Even before October 2023, when Israel started its genocidal war on Gaza, the Palestinian enclave’s fishermen operated under heavy restrictions imposed by Israel. Fishing zones were repeatedly reduced. Maritime boundaries outlined in agreements since the 1993 Oslo Accords were rarely implemented on the water. The distances fishermen were permitted to travel in the sea constantly shifted, often shrinking without warning.
“After every Israeli aggression, the consequences fell on us,” Sehwail explained. “We were supposed to [be allowed to] go further into the sea, but the occupation kept pushing us back.”
Fisherman Adnan Sehwail risks his life every time he gets on a boat in Gaza [Ahmed Al-Najjar/Al Jazeera]
Controlling the sea
For a coastal territory, the sea should have been a source of wealth, stability, and fresh food. Instead, under Israel’s blockade that controls Gaza’s land, air, and sea since 2007, it has become another mechanism of control and persecution.
Sehwail once owned a stone distribution business, but was forced to shut it down after the Israeli blockade on Gaza tightened in 2007. He eventually turned to fishing, a skill he had learned as a child, and which he once thought he had abandoned.
“Our profession is day by day,” he said. “It used to be that, if you work, and are lucky, you can sell your catch and feed your family. If you’re very lucky, you save a little for the future of your children.”
But within a few days of Israel’s genocidal war, everything changed. Gaza’s seaport was destroyed by Israeli air strikes. Israel also bombed fishing installations from north to south. Boats were burned or sunk. The sector collapsed almost instantly.
“The Rafah fishermen had six fishing trawlers,” Sehwail recalled. “All of them were bombed and burned. I tried to keep my own small boat and nets for as long as I could, but they were destroyed by the occupation just days before we were displaced in May 2024.”
At Khan Younis port, the aftermath is no different. The harbour has turned into a crowded displacement site. Broken or burned boats are no longer vessels but tent supports, tied with ropes to hold fragile shelters in place.
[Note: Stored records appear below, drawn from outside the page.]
One subsystem of The Consensus Genome-Scale Metabolic Model of Yeast (KingriderHossein/auxoyeast-repro), a genome-scale metabolic model of an organism or community that the file does not name: 17 reactions and 5 genes.

1. GDP-mannose antiport
   GDP-alpha-D-mannose [cytoplasm] + GMP [Golgi] → GDP-alpha-D-mannose [Golgi] + GMP [cytoplasm]
   Genes: VRG4

2. GDP-alpha-D-mannose transport
   GDP-alpha-D-mannose [cytoplasm] ⇌ GDP-alpha-D-mannose [Golgi]
   Genes: VRG4

3. UDPgalactose transport
   UDP-D-galactose [cytoplasm] → UDP-D-galactose [Golgi]
   Genes: HUT1

4. GDP transport
   GDP [Golgi] ⇌ GDP [cytoplasm]

5. H+ diffusion
   H+ [cytoplasm] ⇌ H+ [Golgi]

6. water diffusion
   H2O [cytoplasm] ⇌ H2O [Golgi]

7. ceramide transport
   ceramide backbone [Golgi] → ceramide backbone [cytoplasm]
   Note: NOTES: pseudo-reaction part of the SLIMEr formalism (PR #112); units in mg/gDWh

8. inositol phosphomannosylinositol phosphoceramide transport
   inositol phosphomannosylinositol phosphoceramide backbone [Golgi] → inositol phosphomannosylinositol phosphoceramide backbone [cytoplasm]
   Note: NOTES: pseudo-reaction part of the SLIMEr formalism (PR #112); units in mg/gDWh

9. inositol-P-ceramide transport
   inositol-P-ceramide backbone [Golgi] → inositol-P-ceramide backbone [cytoplasm]
   Note: NOTES: pseudo-reaction part of the SLIMEr formalism (PR #112); units in mg/gDWh

10. mannosylinositol phosphorylceramide transport
   mannosylinositol phosphorylceramide backbone [Golgi] → mannosylinositol phosphorylceramide backbone [cytoplasm]
   Note: NOTES: pseudo-reaction part of the SLIMEr formalism (PR #112); units in mg/gDWh

11. Calcium-transporting ATPase 2 (EC 3.6.3.8) (Golgi Ca(2+)-ATPase)
   H2O [Golgi] + Ca(2+) [cytoplasm] + ATP [Golgi] → H+ [Golgi] + phosphate [Golgi] + Ca(2+) [Golgi] + ADP [Golgi]
   Genes: PMR1
   Note: NOTES: added after new annotation (PR #142)

12. Anion/proton exchange transporter GEF1 (CLC protein GEF1) (ClC-A) (ClC-Y1) (Voltage-gated chloride channel) [Cleaved into: GEF1 N-terminal; GEF1 C-terminal]
   chloride [Golgi] ⇌ chloride [cytoplasm]
   Genes: GEF1
   Note: NOTES: added after new annotation (PR #142)

13. Copper-transporting ATPase (EC 3.6.3.54) (Cu(2+)-ATPase)
   ATP [cytoplasm] + H2O [cytoplasm] + Cu2(+) [cytoplasm] → ADP [cytoplasm] + H+ [cytoplasm] + phosphate [cytoplasm] + Cu2(+) [Golgi]
   Genes: CCC2
   Note: NOTES: added after new annotation (PR #142)

14. phosphate transport
   phosphate [cytoplasm] ⇌ phosphate [Golgi]
   Note: NOTES: added after Gapfilling (PR #185); rhea:32823; unknown transporter

15. UDP transport
   UDP [cytoplasm] ⇌ UDP [Golgi]
   Note: NOTES: added after Gapfilling (PR #185); unknown transporter

16. UMP transport
   UMP [cytoplasm] ⇌ UMP [Golgi]
   Note: NOTES: added after Gapfilling (PR #185); rhea:27926; unknown transporter

17. UDP-N-acetyl-alpha-D-glucosamine transport
   UDP-N-acetyl-alpha-D-glucosamine [cytoplasm] ⇌ UDP-N-acetyl-alpha-D-glucosamine [Golgi]
   Note: NOTES: added after Gapfilling (PR #185); seed:rxn09342; unknown transporter

Genes: VRG4, HUT1, PMR1, GEF1, CCC2

Subsystem: Transport [c, g]
Terpenoid backbone biosynthesis in Staphylococcus aureus subsp. aureus DSM 20231
Subsystem of 1241616.6 (emmamglass/PATHGENN), a genome-scale metabolic model of Staphylococcus aureus subsp. aureus DSM 20231. It holds 12 reactions and 11 genes.
The model file names no subsystems; reactions are grouped by the subsystem or pathway that their identifiers have in BiGG, VMH, KEGG or MetaCyc.

1. Cdp-Me Kinase, EC 2.7.1.148
   4--cytidine5-diphospho-2-C-methyl-D-erythritol + ATP <-> 2-phospho-4--cytidine5-diphospho-2-C-methyl-D-erythritol + ADP + H+  (cytosol)
   Genes: sau:SA0453

2. (E)-4-hydroxy-3-methylbut-2-en-1-yl diphosphate reductase, EC 1.17.1.2
   1-Hydroxy-2-methyl-2-butenyl 4-diphosphate + NADH + H+ -> H2O + NAD + DMAPP  (cytosol)
   Genes: piv:NCTC13079_00754 or sth:STH1670

3. Isopentenylpyrophosphate Isomerase, EC 5.3.3.2
   Isopentenyldiphosphate <-> DMAPP  (cytosol)
   Genes: sac:SACOL2341

4. (2E,6E)-farnesyl diphosphate synthetase, EC 2.5.1.1
   Isopentenyldiphosphate + DMAPP -> PPi + H+ + Geranyldiphosphate  (cytosol)
   Genes: sac:SACOL1566

5. (2E,6E)-farnesyl diphosphate synthase, EC 2.5.1.10
   Geranyldiphosphate + Isopentenyldiphosphate -> PPi + H+ + Farnesyldiphosphate  (cytosol)
   Genes: sac:SACOL1566

6. Heppp Synthase, EC 2.5.1.30
   4 Isopentenyldiphosphate + Farnesyldiphosphate -> all-trans-Heptaprenyl diphosphate + 4 PPi + 4 H+  (cytosol)
   Genes: sje:AAV35_14170 or sau:SA1302

7. Trans,Trans-Farnesyl-Diphosphate:Isopentenyl-Diphosphate Farnesyltranstransferase, EC 2.5.1.29
   Isopentenyldiphosphate + Farnesyldiphosphate -> PPi + H+ + Geranylgeranyl diphosphate  (cytosol)
   Genes: sac:SACOL1566

8. (E)-4-hydroxy-3-methylbut-2-en-1-yl diphosphate reductase, EC 1.17.1.2
   NADPH + H+ + 1-Hydroxy-2-methyl-2-butenyl 4-diphosphate -> H2O + NADP + Isopentenyldiphosphate  (cytosol)
   Genes: piv:NCTC13079_00754 or sth:STH1670

9. Di-Trans,Poly-Cis-Decaprenyl-Diphosphate:Isopentenyl-Diphosphate, EC 2.5.1.31
   trans,trans,cis-Geranylgeranyl diphosphate + 7 Isopentenyldiphosphate -> 7 PPi + 7 H+ + Bactoprenyl diphosphate  (cytosol)
   Genes: sam:MW1143

10. Atp:(R)-5-Phosphomevalonate Phosphotransferase, EC 2.7.4.2
   5-phosphomevalonate + ATP + H+ <-> ADP + 5-diphosphomevalonate  (cytosol)
   Genes: sau:SA0549

11. Atp:(R)-5-Diphosphomevalonate Carboxy-Lyase (Adding Atp; Isopentenyl-Diphosphate-Forming), EC 4.1.1.33
   5-diphosphomevalonate + ATP -> Isopentenyldiphosphate + ADP + Phosphate + CO2  (cytosol)
   Genes: sam:MW0546

12. Hydroxymethylglutaryl-Coa Reductase, EC 1.1.1.88
   Mevalonic acid + 2 NAD + CoA <-> 2 NADH + 2 H+ + HMG-CoA  (cytosol)
   Genes: sac:SACOL2560

Genes: sau:SA0453, sje:AAV35_14170, sau:SA1302, sac:SACOL2341, sam:MW0546, sam:MW1143, piv:NCTC13079_00754, sth:STH1670, sau:SA0549, sac:SACOL2560, sac:SACOL1566
Hydroxypropionate-hydroxybutylate cycle (module M00375, partly present)
1. Acetyl-CoA => Malonyl-CoA. Reaction R00742. No gene of this genome is placed on this step.
2. Malonyl-CoA => 3-Oxopropanoate. Reaction R00740. No gene of this genome is placed on this step.
3. 3-Oxopropanoate => 3-Hydroxypropanoate. Reaction R09289. No gene of this genome is placed on this step.
4. 3-Hydroxypropanoate => 3-Hydroxypropionyl-CoA. Reaction R09286. No gene of this genome is placed on this step.
5. 3-Hydroxypropionyl-CoA => Propenoyl-CoA. 3-Hydroxypropionyl-CoA <=> Propenoyl-CoA + H2O (R03045, EC 4.2.1.116). Catalysed by 3-hydroxypropionyl-coenzyme A dehydratase: HS1genome_0093.
6. Propenoyl-CoA => Propanoyl-CoA. Propanoyl-CoA + NADP+ <=> Propenoyl-CoA + NADPH + H+ (R00919, EC 1.3.1.84). Catalysed by acryloyl-coenzyme A reductase: HS1genome_1083.
7. Propanoyl-CoA => (S)-Methylmalonyl-CoA. Reaction R01859. No gene of this genome is placed on this step.
8. (S)-Methylmalonyl-CoA => (R)-Methylmalonyl-CoA. (R)-Methylmalonyl-CoA <=> (S)-Methylmalonyl-CoA (R02765, EC 5.1.99.1). Catalysed by methylmalonyl-CoA/ethylmalonyl-CoA epimerase: HS1genome_1223.
9. (R)-Methylmalonyl-CoA <=> Succinyl-CoA (R00833, EC 5.4.99.2). Catalysed by methylmalonyl-CoA mutase, N-terminal domain: HS1genome_1222; methylmalonyl-CoA mutase, C-terminal domain: HS1genome_0694.
10. Succinyl-CoA => Succinate semialdehyde. Reaction R09280. No gene of this genome is placed on this step.
11. Succinate semialdehyde <=> 4-Hydroxybutanoic acid. Reaction R09281 (HS1genome_0507), as in step 9 of module M00374.
12. 4-Hydroxybutanoic acid => 4-Hydroxybutyryl-CoA. Reaction R09279. No gene of this genome is placed on this step.
13. 4-Hydroxybutyryl-CoA <=> Crotonoyl-CoA. Reaction R10782. No gene of this genome is placed on this step.
14. Crotonoyl-CoA <=> (S)-3-Hydroxybutanoyl-CoA. Reaction R03026 (HS1genome_0415, HS1genome_0428, HS1genome_0405, HS1genome_2265), as in step 12 of module M00374.
15. (S)-3-Hydroxybutanoyl-CoA <=> Acetoacetyl-CoA. Reaction R01975 (HS1genome_0405, HS1genome_2265), as in step 13 of module M00374.
16. Acetoacetyl-CoA <=> Acetyl-CoA. Reaction R00238 (HS1genome_0461, HS1genome_0462, HS1genome_1141, HS1genome_1200, HS1genome_1294, HS1genome_2106), as in step 14 of module M00374.

Formaldehyde assimilation, serine pathway (module M00346, partly present)
1. Glycine => L-Serine. 5,10-Methylenetetrahydrofolate + Glycine + H2O <=> Tetrahydrofolate + L-Serine (R00945, EC 2.1.2.1). Catalysed by glycine hydroxymethyltransferase: HS1genome_1144.
2. L-Serine => Hydroxypyruvate. Reaction R00588. No gene of this genome is placed on this step.
3. Hydroxypyruvate => D-Glycerate. Reaction R01388. No gene of this genome is placed on this step.
4. D-Glycerate => 2-Phospho-D-glycerate. D-Glycerate + ATP <=> 2-Phospho-D-glycerate + ADP (R08572, EC 2.7.1.165). Catalysed by glycerate 2-kinase: HS1genome_0230.
5. 2-Phospho-D-glycerate <=> Phosphoenolpyruvate. Reaction R00658 (HS1genome_1116), as in step 5 of module M00002.
6. Phosphoenolpyruvate => Oxaloacetate. Reaction R00345 (HS1genome_0740), as in step 3 of module M00374.
7. Oxaloacetate <=> (S)-Malate. Reaction R00342 (HS1genome_1354), as in step 10 of module M00009.
8. (S)-Malate => L-Malyl-CoA. Reaction R01256. No gene of this genome is placed on this step.
9. L-Malyl-CoA <=> Glyoxylate. Reaction R00473. No gene of this genome is placed on this step.
10. Glyoxylate => Glycine. Reaction R00588. No gene of this genome is placed on this step.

A rusted metal skeleton of a trawler protrudes from the sand where displaced children now play around. But even in ruin, fishermen improvise.
“What we do now is try not to die,” Sehwail said. “We borrow tools. Some even turn refrigerator parts into floating boards. We have no motors, only paddles. We use whatever is left.”
Originally from the coastal village of Jourat Asqalan, depopulated of its Palestinian residents during the 1948 Nakba and the formation of Israel, Sehwail’s bond with the sea runs generations deep. “The connection is powerful,” he said. “My home in Rafah was also near the beach. Even in displacement, the sea keeps me company. But now my children and their families are scattered across displacement camps.”
No safety
Material destruction has been only part of the toll for Gaza’s fishermen. According to the Gaza Fishermen’s Syndicate, at least 238 fishermen have been killed by Israel since October 2023, whether at sea or on land, among more than 72,000 Palestinians.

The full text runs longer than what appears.